NASA's James Hansen Slams Obama for Failure to Lead on Climate
President Obama can't catch a break: Just when he gets right with the gays, the greens come after him. In today's New York Times NASA's leading climate scientist James Hansen takes the president to task for not doing jack on climate change. "President Obama speaks of a 'planet in peril,'" Hansen fumes, "but he does not provide the leadership needed to change the world’s course."
Hansen says he was "troubled" by a comment the president made during a recent interview with Rolling Stone. Obama, when asked whether he agreed with Hansen that if the U.S. approves the Keystone Pipeline and burns dirty Canadian tar sands, it's "game over" for the climate, said – no, adding that Canada would exploit its reserves "regardless of what we do." He went on:
"The reason that Keystone got so much attention is not because that particular pipeline is a make-or-break issue for climate change, but because those who have looked at the science of climate change are scared and concerned about a general lack of sufficient movement to deal with the problem."
Actually, no, says Hansen; this is a make-or-break issue for climate change.
"Canada’s tar sands, deposits of sand saturated with bitumen, contain twice the amount of carbon dioxide emitted by global oil use in our entire history. If we were to fully exploit this new oil source, and continue to burn our conventional oil, gas and coal supplies, concentrations of carbon dioxide in the atmosphere eventually would reach levels higher than in the Pliocene era, more than 2.5 million years ago, when sea level was at least 50 feet higher than it is now. That level of heat-trapping gases would assure that the disintegration of the ice sheets would accelerate out of control. Sea levels would rise and destroy coastal cities. Global temperatures would become intolerable. Twenty to 50 percent of the planet’s species would be driven to extinction. Civilization would be at risk."
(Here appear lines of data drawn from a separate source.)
Protein biosynthesis > translation initiation > Pre-Initiation Complex (PIC) module > eIF3 mRNA-to-PIC binding complex > component eIF3c
Spirodela polyrhiza, MapMan bin assignment (PLAZA 5.0)

Identifier: 17.4.1.3.3
Parent terms: is a Protein biosynthesis > translation initiation > Pre-Initiation Complex (PIC) module > eIF3 mRNA-to-PIC binding complex

Genes assigned to this bin (1):
- Spipo24G0014800
# Caulobacter sp. FWC26

Carbohydrate-active enzymes of this genome, by CAZy family (locus or protein name [GenBank protein]).
Taxonomy ID: 69665
Lineage: cellular organisms; Bacteria; Pseudomonadati; Pseudomonadota; Alphaproteobacteria; Caulobacterales; Caulobacteraceae; Caulobacter; unclassified Caulobacter
Glycoside Hydrolases (GH) in 57 proteins; GlycosylTransferases (GT) in 47 proteins; Polysaccharide Lyases (PL) in 2 proteins; Carbohydrate Esterases (CE) in 8 proteins; Carbohydrate-Binding Modules (CBM) in 6 proteins

GH1
  CSW63_09660 [AZS20889.1]
  CSW63_21655 (fragment) [AZS23004.1]
GH2
  CSW63_17820 [AZS22327.1]
GH3
  CSW63_15060 [AZS21845.1]
  CSW63_12160 [AZS21335.1]
  CSW63_06175 [AZS20264.1]
  CSW63_10125 [AZS20975.1]
  CSW63_18290 [AZS22410.1]
  CSW63_08145 [AZS23364.1]
  CSW63_17825 [AZS22328.1]
  CSW63_10375 [AZS23392.1]
  CSW63_19160 [AZS22561.1]
  CSW63_15065 [AZS23464.1]
GH5
  CSW63_19150 [AZS22559.1]
GH9
  CSW63_16020 [AZS22016.1]
GH10
  CSW63_06240 [AZS20276.1]
  CSW63_18115 [AZS22379.1]
GH13
  CSW63_15170 [AZS21865.1]
  CSW63_16355 [AZS22076.1]
  CSW63_16360 [AZS22077.1]
GH15
  CSW63_16340 [AZS22073.1]
  CSW63_15240 [AZS23468.1]
GH16
  CSW63_20635 [AZS22818.1]
GH18+CE4+GT2
  CSW63_20875 [AZS22863.1]
GH20
  CSW63_03525 [AZS19800.1]
GH23
  CSW63_04180 [AZS19911.1]
  CSW63_09280 [AZS20822.1]
  CSW63_11280 [AZS21176.1]
  CSW63_03575 [AZS19809.1]
  CSW63_16645 [AZS22127.1]
  CSW63_14520 [AZS23459.1]
  CSW63_14100 [AZS23453.1]
GH24
  CSW63_15715 [AZS21965.1]
GH30
  CSW63_12165 [AZS23421.1]
GH31
  CSW63_19185 [AZS22566.1]
GH35
  CSW63_18105 [AZS22377.1]
GH43
  CSW63_12175 [AZS21337.1]
GH43+CBM91
  CSW63_10045 [AZS20959.1]
  CSW63_18110 [AZS22378.1]
  CSW63_17830 [AZS22329.1]
  CSW63_19090 [AZS22549.1]
GH51
  CSW63_13235 [AZS21528.1]
GH55
  CSW63_16790 [AZS22151.1]
GH67
  CSW63_07320 [AZS20478.1]
GH89
  CSW63_15000 [AZS21835.1]
GH92
  CSW63_15035 [AZS21841.1]
GH95
  CSW63_13230 [AZS21527.1]
GH102
  CSW63_23075 [AZS23255.1]
GH103
  CSW63_20310 [AZS22765.1]
GH105
  CSW63_16555 [AZS22112.1]
  CSW63_17870 [AZS22336.1]
GH115
  CSW63_02010 [AZS23288.1]
  CSW63_14985 [AZS23463.1]
  CSW63_04110 [AZS23316.1]
GH146
  CSW63_04765 [AZS20016.1]
GH176
  CSW63_08195 [AZS20628.1]
GHnc
  CSW63_01545 [AZS19449.1]
GT2
  CSW63_04355 [AZS19943.1]
  CSW63_09255 [AZS20817.1]
  CSW63_09995 [AZS20949.1]
  CSW63_04375 [AZS19947.1]
  CSW63_10310 (MdoH) [AZS21008.1]
  CSW63_06970 [AZS20414.1]
  CSW63_08630 [AZS20708.1]
  CSW63_20360 [AZS23544.1]
  CSW63_16310 [AZS22068.1]
  CSW63_22525 [AZS23158.1]
GT4
  CSW63_13565 [AZS21583.1]
  CSW63_03380 [AZS19775.1]
  CSW63_05675 [AZS20176.1]
  CSW63_08830 [AZS20740.1]
  CSW63_08200 [AZS20629.1]
  CSW63_08850 [AZS20742.1]
  CSW63_13595 [AZS21586.1]
  CSW63_08825 [AZS20739.1]
  CSW63_13600 [AZS21587.1]
  CSW63_12845 [AZS21457.1]
  CSW63_17515 [AZS22278.1]
  CSW63_13570 [AZS23441.1]
  CSW63_17505 [AZS22276.1]
  CSW63_17570 [AZS22289.1]
  CSW63_17325 [AZS22245.1]
  CSW63_17520 [AZS22279.1]
GT9
  CSW63_12315 [AZS21362.1]
  CSW63_17330 [AZS22246.1]
  CSW63_20245 [AZS23541.1]
  CSW63_20600 [AZS22813.1]
GT19
  CSW63_12590 (LpxB) [AZS21413.1]
GT20
  CSW63_15255 (OtsA) [AZS21879.1]
GT26
  CSW63_02070 [AZS19548.1]
GT28
  CSW63_07940 (MurG) [AZS20582.1]
GT30
  CSW63_21050 [AZS22898.1]
GT41
  CSW63_08155 [AZS20622.1]
  CSW63_22960 [AZS23236.1]
GT51
  CSW63_12420 [AZS21382.1]
  CSW63_15210 [AZS21871.1]
  CSW63_20095 [AZS22729.1]
  CSW63_20935 (MtgA) [AZS22875.1]
  CSW63_21300 [AZS22943.1]
  CSW63_22200 (PbpC) [AZS23104.1]
GT119
  CSW63_10625 (RodA) [AZS21067.1]
  CSW63_07935 (FtsW) [AZS20581.1]
GTnc
  CSW63_07130 (PseG) [AZS20443.1]
PL1
  CSW63_05770 [AZS23340.1]
PL38
  CSW63_17865 [AZS22335.1]
CE2
  CSW63_08480 [AZS20680.1]
CE4
  CSW63_07700 (PuuE) [AZS20540.1]
CE9
  CSW63_15030 (NagA) [AZS21840.1]
  CSW63_03500 (NagA) [AZS19796.1]
CE11
  CSW63_10470 [AZS21038.1]
CE12
  CSW63_19095 [AZS22550.1]
CE20
  CSW63_06170 [AZS20263.1]
CBM50+CBM50+CBM50+CBM50
  CSW63_10425 [AZS21029.1]
CBM85
  CSW63_10560 [AZS21056.1]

So what would Hansen have Obama do? Not approve Keystone, obviously, but also "encourage economic incentives to leave tar sands and other dirty fuels in the ground." How? Stop subsidizing fossil fuels, and put a tax on carbon. He's right, of course, but Obama can't do that unilaterally; he needs support from congress, the same obstructionist congress that killed the far less radical cap-and-trade bill. So what's the alternative? Says Hansen, there isn't one: "The cost of acting goes far higher the longer we wait — we can’t wait any longer to avoid the worst and be judged immoral by coming generations."